Mariner 10 konnte allerdings nur weniger als die Hälfte des Planeten erfassen,
so dass den Wissenschaftlern bislang eine komplette Ansicht der
Planetenoberfläche gefehlt hat, die sie mit den Radarbeobachtungen abgleichen
konnten. Durch neue Bilder der Sonde MErcury Surface, Space ENvironment,
GEochemistry, and Ranging (MESSENGER), die seit März des vergangenen Jahres
um den Planeten kreist, konnten die Forscher aber jetzt bestätigen, dass sich
tatsächlich alle hellen Regionen auf den Radarbildern in schattigen Bereichen
der Planetenoberfläche befinden. Dies stimmt mit der These überein, dass es sich
dabei um Wassereis handelt.
"Diese neuen Daten deuten darauf hin, dass das Wasser in den Polarregionen des
Merkur mehr als drei Kilometer dick wäre, wenn man es auf eine Fläche wie
Washington D. C. verteilen würde", so David Lawrence vom Applied Physics
Laboratory der Johns Hopkins University. MESSENGER verfügt über ein
Neutronenspektrometer, mit dem auch die Konzentration von Wasserstoff in den auf
Radarbildern hellen Bereichen gemessen werden konnte.

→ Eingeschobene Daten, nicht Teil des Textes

Transport, extracellular in Erwinia billingiae Eb661
Subsystem of EMBL GEMs Erwinia billingiae Eb661, a genome-scale metabolic model of Erwinia billingiae Eb661. It holds 50 reactions and 41 genes.
The model file names no subsystems; reactions are grouped by the subsystem or pathway that their identifiers have in BiGG, VMH, KEGG or MetaCyc.

- Acetaldehyde [extracellular space] <-> Acetaldehyde [cytosol]. Acetaldehyde reversible transport, encoded by spontaneous.
- Phosphoenolpyruvate [cytosol] + N-Acetyl-D-mannosamine [extracellular space] -> N-Acetyl-D-mannosamine 6-phosphate [cytosol] + Pyruvate [cytosol]. N-acetyl-D-mannosamine transport via PTS, encoded by manX and EBC_RS14055 and EBC_RS14060 and ptsH and ptsI.
- H+ [extracellular space] + Pyruvate [extracellular space] <-> H+ [cytosol] + Pyruvate [cytosol]. Pyruvate transport in via proton symport, encoded by EBC_RS04425.
- Adenine [extracellular space] + H+ [extracellular space] -> Adenine [cytosol] + H+ [cytosol]. Adenine transport in via proton symport, encoded by EBC_RS01565.
- 2-Oxoglutarate [extracellular space] + H+ [extracellular space] <-> 2-Oxoglutarate [cytosol] + H+ [cytosol]. 2 oxoglutarate reversible transport via symport, encoded by EBC_RS18975.
- L-Alanine [extracellular space] + H+ [extracellular space] <-> L-Alanine [cytosol] + H+ [cytosol]. L alanine reversible transport via proton symport, encoded by cycA.
- L-Arginine [extracellular space] + H+ [extracellular space] -> L-Arginine [cytosol] + H+ [cytosol]. L arganine reversible transport via proton symport, encoded by EBC_RS21180.
- L-Aspartate [extracellular space] + 2 H+ [extracellular space] -> L-Aspartate [cytosol] + 2 H+ [cytosol]. Aspartate transport via proton symport (2 H), encoded by EBC_RS23595.
- Benzoate [extracellular space] <-> Benzoate [cytosol]. Benzoate transport (diffusion), encoded by spontaneous.
- Choline [extracellular space] + H+ [extracellular space] <-> Choline [cytosol] + H+ [cytosol]. Choline transport via proton symport, encoded by EBC_RS11710.
- CO2 [extracellular space] <-> CO2 [cytosol]. CO2 transporter via diffusion, encoded by spontaneous.
- Deoxyadenosine [extracellular space] + H+ [extracellular space] -> Deoxyadenosine [cytosol] + H+ [cytosol]. Deoxyadenosine transport in via proton symport, encoded by EBC_RS14795 or EBC_RS17960.
- Deoxycytidine [extracellular space] + H+ [extracellular space] -> Deoxycytidine [cytosol] + H+ [cytosol]. Deoxycytidine transport in via proton symport, encoded by EBC_RS17960.
- Deoxyuridine [extracellular space] + H+ [extracellular space] -> Deoxyuridine [cytosol] + H+ [cytosol]. Deoxyuridine transport in via proton symport, encoded by EBC_RS17960.
- Formate [extracellular space] <-> Formate [cytosol]. Formate transport via diffusion, encoded by focA.
- Phosphoenolpyruvate [cytosol] + D-Fructose [extracellular space] -> D-Fructose 6-phosphate [cytosol] + Pyruvate [cytosol]. Fructose transport via PEP:Pyr PTS (f6p generating), encoded by manX and EBC_RS14055 and EBC_RS14060 and ptsH and ptsI.
- L-Fucose [extracellular space] + H+ [extracellular space] <-> L-Fucose [cytosol] + H+ [cytosol]. L-fucose transport via proton symport, encoded by fucP.
- Fumarate [extracellular space] + 2 H+ [extracellular space] -> Fumarate [cytosol] + 2 H+ [cytosol]. Fumarate transport via proton symport (2 H), encoded by EBC_RS23595.
- D-Glucose [extracellular space] + H+ [extracellular space] -> D-Glucose [cytosol] + H+ [cytosol]. D-glucose transport in via proton symport, encoded by EBC_RS20045.
- D-Glyceraldehyde [extracellular space] <-> D-Glyceraldehyde [cytosol]. Glyceraldehyde facilitated diffusion, encoded by EBC_RS02140.
- Glycerol [cytosol] <-> Glycerol [extracellular space]. Glycerol transport via channel, encoded by EBC_RS02140.
- Glycine [extracellular space] + H+ [extracellular space] <-> Glycine [cytosol] + H+ [cytosol]. Glycine reversible transport via proton symport, encoded by cycA.
- Guanosine [extracellular space] + H+ [extracellular space] -> Guanosine [cytosol] + H+ [cytosol]. Guanosine transport in via proton symport, encoded by EBC_RS14795.
- Guanine [extracellular space] + H+ [extracellular space] -> Guanine [cytosol] + H+ [cytosol]. Guanine reversible transport via proton symport, encoded by EBC_RS01565.
- H2O [extracellular space] <-> H2O [cytosol]. H2O transport via diffusion, encoded by aqpZ or spontaneous.
- Hydrogen sulfide [extracellular space] <-> Hydrogen sulfide [cytosol]. H2St, encoded by spontaneous.
- H+ [extracellular space] + L-Idonate [extracellular space] <-> H+ [cytosol] + L-Idonate [cytosol]. L-idonate transport via proton symport, reversible (EC 3.6.3), encoded by EBC_RS04210.
- H+ [extracellular space] + Potassium [extracellular space] -> H+ [cytosol] + Potassium [cytosol]. Potassium reversible transport  via proton symport, encoded by trkH or EBC_RS20885.
- H+ [extracellular space] + Lactose [extracellular space] <-> H+ [cytosol] + Lactose [cytosol]. Lactose transport via proton symport, no gene assigned.
- H+ [extracellular space] + L-Lactate [extracellular space] <-> H+ [cytosol] + L-Lactate [cytosol]. L lactate reversible transport via proton symport, encoded by EBC_RS04425.
- H+ [extracellular space] + L-Lysine [extracellular space] -> H+ [cytosol] + L-Lysine [cytosol]. L lysine reversible transport via proton symport, encoded by EBC_RS16705.
- 2 H+ [extracellular space] + L-Malate [extracellular space] -> 2 H+ [cytosol] + L-Malate [cytosol]. Malate transport via proton symport (2 H), encoded by EBC_RS23595.
- ATP [cytosol] + H2O [cytosol] + Maltopentaose [extracellular space] -> ADP [cytosol] + H+ [cytosol] + Maltopentaose [cytosol] + Phosphate [cytosol]. Maltopentaose transport via ABC system, encoded by WP_013204467.1 and malK and malE and malF and malG.
- ATP [cytosol] + H2O [cytosol] + Maltotetraose [extracellular space] -> ADP [cytosol] + H+ [cytosol] + Maltotetraose [cytosol] + Phosphate [cytosol]. Maltotetraose transport via ABC system (EC 3.6.3), encoded by WP_013204467.1 and malK and malE and malF and malG.
- Sodium [cytosol] + H+ [extracellular space] -> H+ [cytosol] + Sodium [extracellular space]. Sodium proton antiporter  HNA is 11, encoded by EBC_RS03315 or chaA or EBC_RS13895 or EBC_RS14775.
- Ammonium [extracellular space] <-> Ammonium [cytosol]. Ammonia reversible transport, encoded by WP_041692221.1 or spontaneous.
- NMN [extracellular space] -> NMN [cytosol]. NMN permease, encoded by pnuC.
- O2 [extracellular space] <-> O2 [cytosol]. O2 transport  diffusion, encoded by spontaneous.
- H+ [extracellular space] + Phosphate [extracellular space] <-> H+ [cytosol] + Phosphate [cytosol]. Phosphate reversible transport via symport, encoded by WP_041692151.1.
- Sodium [extracellular space] + (R)-Pantothenate [extracellular space] <-> Sodium [cytosol] + (R)-Pantothenate [cytosol]. Pantothenate sodium symporter, encoded by panF.
- H+ [extracellular space] + L-Proline [extracellular space] <-> H+ [cytosol] + L-Proline [cytosol]. L proline reversible transport via proton symport, encoded by proP.
- Sodium [extracellular space] + L-Proline [extracellular space] -> Sodium [cytosol] + L-Proline [cytosol]. Na+/Proline-L symporter, encoded by putP.
- Sodium [extracellular space] + L-Serine [extracellular space] -> Sodium [cytosol] + L-Serine [cytosol]. L-serine via sodium symport, encoded by sstT.
- 2 Sodium [extracellular space] + Sulfate [extracellular space] -> 2 Sodium [cytosol] + Sulfate [cytosol]. SO4t4 2, encoded by EBC_RS17125.
- Spermidine [cytosol] + H+ [extracellular space] -> H+ [cytosol] + Spermidine [extracellular space]. Spermidine transport out via proton antiport, encoded by EBC_RS06675.
- 2 H+ [extracellular space] + Succinate [extracellular space] -> 2 H+ [cytosol] + Succinate [cytosol]. Succinate transport via proton symport (2 H), encoded by EBC_RS23595.
- Sodium [extracellular space] + L-Threonine [extracellular space] -> Sodium [cytosol] + L-Threonine [cytosol]. L-threonine  via sodium symport, encoded by sstT.
- Urea [extracellular space] <-> Urea [cytosol]. Urea transport via facilitate diffusion, encoded by EBC_RS02140.
- H+ [extracellular space] + Uridine [extracellular space] -> H+ [cytosol] + Uridine [cytosol]. Uridine transport in via proton symport, encoded by EBC_RS17960.
- H+ [extracellular space] + Xanthosine [extracellular space] <-> H+ [cytosol] + Xanthosine [cytosol]. Xanthosine transport in via proton symport, encoded by EBC_RS14795.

Nach Ansicht der Wissenschaftler könnte Eis ein wesentlicher Bestandteil der
Ablagerungen rund um den Nordpol des Planeten sein. Dabei befindet es sich an
den kältesten Stellen direkt an der Oberfläche, in anderen Bereichen, wo es für
die Existenz von Wassereis eigentlich etwas zu warm wäre, liegt es verborgen
unter ungewöhnlich dunklem Material.
"Überall auf Merkur, wo wir glauben, dass es kalt genug für die Existenz von
Wassereis ist, hat MESSENGER helle Ablagerungen entdeckt", so Siegler. "Wo es
etwas zu warm ist und wo Eis nur im Untergrund stabil vorkommen kann, sehen wir
ein dunkles Material, das dunkler ist als alles andere, was wir auf Merkur
gefunden haben."
Bei diesem dunklen Material handelt es sich vermutlich um komplexe organische
Verbindungen, die durch Einschläge von Kometen und Asteroiden auf den Merkur
gelangt sind. Auf diese Weise dürfte auch das Wasser auf den Planeten gekommen
sein, so dass die jetzt vorgestellten Ergebnisse auch Rückschlüsse darüber
zulassen, wie Wasser und andere lebenswichtige Stoffe einst auf die Erde gelangt
sind.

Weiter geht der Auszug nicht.